3. В сберкассе с разрешения прокурора выяснил: гражданин Тюнен Г.Ф. накануне отъезда снял со своего счета 250 рублей. Стоимость авиабилета от Энбекталды до Алма-Аты 17 р. От Алма-Аты до Старорецка 84 р.
4. Из шести обнаруженных фотографий отобрал самую годящуюся для опознания.
Пока все. Если что потребуется еще, исполним. Александру передайте привет от меня.
Майор Ж.Каназов".
Отложив письмо, Левин как бы благодарно улыбнулся Каназову, будто тот сидел перед ним, затем извлек из конверта фотографию Тюнена. Обычный снимок размером со спичечный коробок, довольно четкий, на обороте никаких указаний, когда был сделан, но по виду человека можно было предположить, что снимку не более десяти лет. Если Тюнену семьдесят четвертый, то на фотографии ему не менее шестидесяти пяти.
"Годится, - подумал Левин.
– Ай да Каназов, ай да майор! Все сделал, как надо!"

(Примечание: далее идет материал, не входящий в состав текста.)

One subsystem of 1496.5994.PATRIC.KEGGprot.bhi (csbl/cdifficile_diet_interactions), a genome-scale metabolic model of an organism or community that the file does not name: 4 reactions and 4 genes.
The model file names no subsystems; reactions are grouped by the subsystem or pathway that their identifiers have in BiGG, VMH, KEGG or MetaCyc.

1. Beta-D-Glucosyl-2-Coumarinate Glucohydrolase, EC 3.2.1.21
   beta-D-Glucosyl-2-coumarinate + H2O <-> 2-Coumarinate + beta-D-Glucose  (cytosol)
   Genes: now:GBF35_11770 or noa:BKM31_32915

2. S-Adenosyl-L-Methionine:Caffeoyl-Coa 3-O-Methyltransferase, EC 2.1.1.104
   5-Hydroxyferuloyl-CoA + S-Adenosyl-L-methionine <-> Sinapoyl-CoA + S-Adenosyl-homocysteine + H+  (cytosol)
   Genes: bce:BC4378

3. phenylacrylic acid decarboxylase, EC 4.1.1.-
   4-Coumarate + H+ -> 4-Vinylphenol + CO2  (cytosol)
   Genes: din:Selin_2041

4. rxn02415, EC 4.1.1.-
   Caffeate + H+ -> 3,4-Dihydroxystyrene + CO2  (cytosol)
   Genes: din:Selin_2041

Subsystem: Phenylpropanoid biosynthesis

Стукнула входная дверь, затем по коридору широким тяжелым шагом (Левин уже узнавал) прошествовал Михальченко.
Левин выглянул в коридор:
– Иван, ну-ка зайди ко мне в гости.
– Вы уже вернулись? А где же Стасик?
– Обедать уехал.
– Что нового?
– усаживаясь, спросил Михальченко.
– На, почитай, - протянул он письмо от Каназова.
– Смотри, как сработал! Нам бы такого майора, - прочитав письмо, Михальченко разглядывал фотографию.
– Что же мы имеем?
– Эту фотографию. Для телевидения. С соответствующей просьбой к населению. Теперь глянь на цифры, - протянул он бумажку, - это сумма, которую Тюнен снял со сберкнижки. Это - сколько стоили билеты в оба конца. А это то, что у него должно было остаться. Накинем еще чуток из тех, что могли быть дома на всякие хозяйственные расходы. Допустим и их он захватил с собой. Думаю, не больше: старый человек, потребности невелики, по словам сына педантичен, аккуратен, бережлив. Бухгалтер ведь! Соблазны в Энбекталды какие для такого человека? Практически никаких. Значит зафиксируем, что если с Тюненом, не дай Бог, что-то случилось дурное, то преступнику досталось максимум вот этот пустяк.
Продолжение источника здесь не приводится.